» **Exercise**
Of the entries below, return only those lines from the line with "Effects on cell" to the line with "- tetrabutylammonium inhibits", exactly, both included.

» **Data to use**
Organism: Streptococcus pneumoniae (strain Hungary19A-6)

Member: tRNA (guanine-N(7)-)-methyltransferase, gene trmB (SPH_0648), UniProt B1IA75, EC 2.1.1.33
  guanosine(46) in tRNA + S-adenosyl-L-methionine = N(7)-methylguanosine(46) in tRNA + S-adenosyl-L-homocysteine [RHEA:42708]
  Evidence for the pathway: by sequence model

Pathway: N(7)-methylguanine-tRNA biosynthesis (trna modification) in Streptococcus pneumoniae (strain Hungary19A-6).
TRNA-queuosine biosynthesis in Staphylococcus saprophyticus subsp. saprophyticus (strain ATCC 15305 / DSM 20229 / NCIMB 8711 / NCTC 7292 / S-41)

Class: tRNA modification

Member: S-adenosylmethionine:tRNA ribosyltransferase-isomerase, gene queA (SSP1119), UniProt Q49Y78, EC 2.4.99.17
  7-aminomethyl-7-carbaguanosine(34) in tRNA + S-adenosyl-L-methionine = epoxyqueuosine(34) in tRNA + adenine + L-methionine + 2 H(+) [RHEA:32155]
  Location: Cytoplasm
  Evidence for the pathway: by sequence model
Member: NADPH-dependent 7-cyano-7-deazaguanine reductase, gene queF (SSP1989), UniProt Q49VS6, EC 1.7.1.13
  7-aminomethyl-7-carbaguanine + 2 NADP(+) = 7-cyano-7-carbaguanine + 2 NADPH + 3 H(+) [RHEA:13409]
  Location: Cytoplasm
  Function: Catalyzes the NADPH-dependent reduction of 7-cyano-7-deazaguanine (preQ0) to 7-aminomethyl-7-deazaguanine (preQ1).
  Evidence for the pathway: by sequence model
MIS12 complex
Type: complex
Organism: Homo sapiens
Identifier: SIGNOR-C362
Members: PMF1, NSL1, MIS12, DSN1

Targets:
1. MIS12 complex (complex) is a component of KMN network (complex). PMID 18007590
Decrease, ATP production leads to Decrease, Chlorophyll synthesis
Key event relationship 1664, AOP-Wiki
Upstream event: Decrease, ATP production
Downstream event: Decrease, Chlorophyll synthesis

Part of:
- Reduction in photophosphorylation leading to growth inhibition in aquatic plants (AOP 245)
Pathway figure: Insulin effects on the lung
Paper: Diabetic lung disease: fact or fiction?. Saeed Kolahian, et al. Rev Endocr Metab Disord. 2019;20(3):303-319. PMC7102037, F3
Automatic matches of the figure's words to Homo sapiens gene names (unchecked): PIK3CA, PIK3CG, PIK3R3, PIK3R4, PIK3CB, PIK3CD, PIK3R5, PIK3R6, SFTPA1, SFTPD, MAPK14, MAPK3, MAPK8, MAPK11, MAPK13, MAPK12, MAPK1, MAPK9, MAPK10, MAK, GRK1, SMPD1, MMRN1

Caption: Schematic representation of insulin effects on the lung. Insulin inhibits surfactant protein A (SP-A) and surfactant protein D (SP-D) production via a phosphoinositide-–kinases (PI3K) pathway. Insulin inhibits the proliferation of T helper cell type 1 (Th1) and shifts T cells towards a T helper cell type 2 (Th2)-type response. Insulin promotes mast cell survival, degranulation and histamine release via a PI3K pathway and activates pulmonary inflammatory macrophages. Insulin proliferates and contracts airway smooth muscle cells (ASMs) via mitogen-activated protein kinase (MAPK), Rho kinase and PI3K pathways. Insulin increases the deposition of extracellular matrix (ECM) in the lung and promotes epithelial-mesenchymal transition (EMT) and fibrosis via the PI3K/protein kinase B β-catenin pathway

* * *

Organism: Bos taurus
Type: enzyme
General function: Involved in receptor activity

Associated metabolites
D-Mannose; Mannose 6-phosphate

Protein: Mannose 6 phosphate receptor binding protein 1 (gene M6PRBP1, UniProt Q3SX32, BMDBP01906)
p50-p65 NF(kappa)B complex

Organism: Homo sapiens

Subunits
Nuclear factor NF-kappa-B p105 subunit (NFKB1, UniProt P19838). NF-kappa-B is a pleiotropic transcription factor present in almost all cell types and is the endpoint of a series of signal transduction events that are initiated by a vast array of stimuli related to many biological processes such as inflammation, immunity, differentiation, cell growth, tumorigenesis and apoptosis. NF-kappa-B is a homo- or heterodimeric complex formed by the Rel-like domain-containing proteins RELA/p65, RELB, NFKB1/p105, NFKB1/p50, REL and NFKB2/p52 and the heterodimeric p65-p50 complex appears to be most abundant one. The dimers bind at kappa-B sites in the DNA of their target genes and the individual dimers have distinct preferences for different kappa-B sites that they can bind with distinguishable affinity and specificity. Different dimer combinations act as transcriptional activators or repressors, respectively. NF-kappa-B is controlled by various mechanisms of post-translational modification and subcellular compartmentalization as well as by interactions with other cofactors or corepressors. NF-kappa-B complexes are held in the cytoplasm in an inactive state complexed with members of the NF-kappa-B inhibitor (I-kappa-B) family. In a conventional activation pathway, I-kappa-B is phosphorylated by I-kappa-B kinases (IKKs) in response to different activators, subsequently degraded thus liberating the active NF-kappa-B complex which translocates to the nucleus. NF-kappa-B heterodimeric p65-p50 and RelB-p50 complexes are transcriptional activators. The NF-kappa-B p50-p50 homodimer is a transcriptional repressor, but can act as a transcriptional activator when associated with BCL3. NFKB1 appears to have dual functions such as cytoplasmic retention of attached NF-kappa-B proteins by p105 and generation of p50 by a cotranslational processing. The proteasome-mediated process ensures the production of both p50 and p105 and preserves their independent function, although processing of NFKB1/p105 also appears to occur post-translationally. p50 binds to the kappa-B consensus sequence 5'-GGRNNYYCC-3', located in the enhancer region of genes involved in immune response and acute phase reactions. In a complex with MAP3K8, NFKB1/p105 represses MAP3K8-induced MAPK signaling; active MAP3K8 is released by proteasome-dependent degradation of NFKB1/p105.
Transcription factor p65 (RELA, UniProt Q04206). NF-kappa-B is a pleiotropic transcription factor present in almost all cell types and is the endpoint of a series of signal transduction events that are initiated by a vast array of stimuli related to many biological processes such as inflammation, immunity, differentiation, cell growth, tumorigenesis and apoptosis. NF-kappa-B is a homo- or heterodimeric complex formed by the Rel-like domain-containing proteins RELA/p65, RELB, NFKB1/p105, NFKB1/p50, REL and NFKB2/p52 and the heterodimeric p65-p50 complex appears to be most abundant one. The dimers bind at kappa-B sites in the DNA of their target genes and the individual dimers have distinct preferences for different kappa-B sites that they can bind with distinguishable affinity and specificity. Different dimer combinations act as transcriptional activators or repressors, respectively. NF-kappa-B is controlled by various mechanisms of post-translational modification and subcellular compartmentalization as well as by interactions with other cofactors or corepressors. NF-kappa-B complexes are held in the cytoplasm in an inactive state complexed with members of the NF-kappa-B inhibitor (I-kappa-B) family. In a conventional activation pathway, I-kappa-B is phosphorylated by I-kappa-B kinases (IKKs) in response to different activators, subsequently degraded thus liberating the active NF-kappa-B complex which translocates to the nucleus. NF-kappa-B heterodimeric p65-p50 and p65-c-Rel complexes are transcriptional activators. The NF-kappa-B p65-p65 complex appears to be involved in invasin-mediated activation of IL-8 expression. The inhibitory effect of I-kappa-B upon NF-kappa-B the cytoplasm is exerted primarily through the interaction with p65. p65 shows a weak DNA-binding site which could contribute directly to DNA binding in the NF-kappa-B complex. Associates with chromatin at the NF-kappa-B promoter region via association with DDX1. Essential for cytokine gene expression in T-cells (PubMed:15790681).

--

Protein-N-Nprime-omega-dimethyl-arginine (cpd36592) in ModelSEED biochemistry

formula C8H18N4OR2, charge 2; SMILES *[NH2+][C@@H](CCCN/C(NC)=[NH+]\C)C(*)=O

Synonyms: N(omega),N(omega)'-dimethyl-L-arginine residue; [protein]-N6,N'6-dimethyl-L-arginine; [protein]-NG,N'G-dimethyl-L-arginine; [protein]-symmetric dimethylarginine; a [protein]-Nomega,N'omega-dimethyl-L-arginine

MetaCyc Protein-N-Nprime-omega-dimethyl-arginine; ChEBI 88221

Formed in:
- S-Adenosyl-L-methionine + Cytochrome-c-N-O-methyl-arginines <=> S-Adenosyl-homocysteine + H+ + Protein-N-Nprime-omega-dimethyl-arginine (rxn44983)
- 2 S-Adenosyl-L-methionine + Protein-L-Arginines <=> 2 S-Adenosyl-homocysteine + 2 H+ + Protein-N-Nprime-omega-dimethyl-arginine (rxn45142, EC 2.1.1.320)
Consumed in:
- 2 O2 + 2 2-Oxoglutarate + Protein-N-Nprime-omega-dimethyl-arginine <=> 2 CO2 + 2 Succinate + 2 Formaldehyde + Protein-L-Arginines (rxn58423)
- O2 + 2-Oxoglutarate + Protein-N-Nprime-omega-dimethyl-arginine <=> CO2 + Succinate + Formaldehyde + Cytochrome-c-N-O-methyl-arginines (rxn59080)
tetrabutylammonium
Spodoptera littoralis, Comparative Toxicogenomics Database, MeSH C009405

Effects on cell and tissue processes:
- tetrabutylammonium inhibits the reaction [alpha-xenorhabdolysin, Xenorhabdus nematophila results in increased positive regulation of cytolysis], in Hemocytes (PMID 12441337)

» **Exercise response**
Effects on cell and tissue processes:
- tetrabutylammonium inhibits the reaction [alpha-xenorhabdolysin, Xenorhabdus nematophila results in increased positive regulation of cytolysis], in Hemocytes (PMID 12441337)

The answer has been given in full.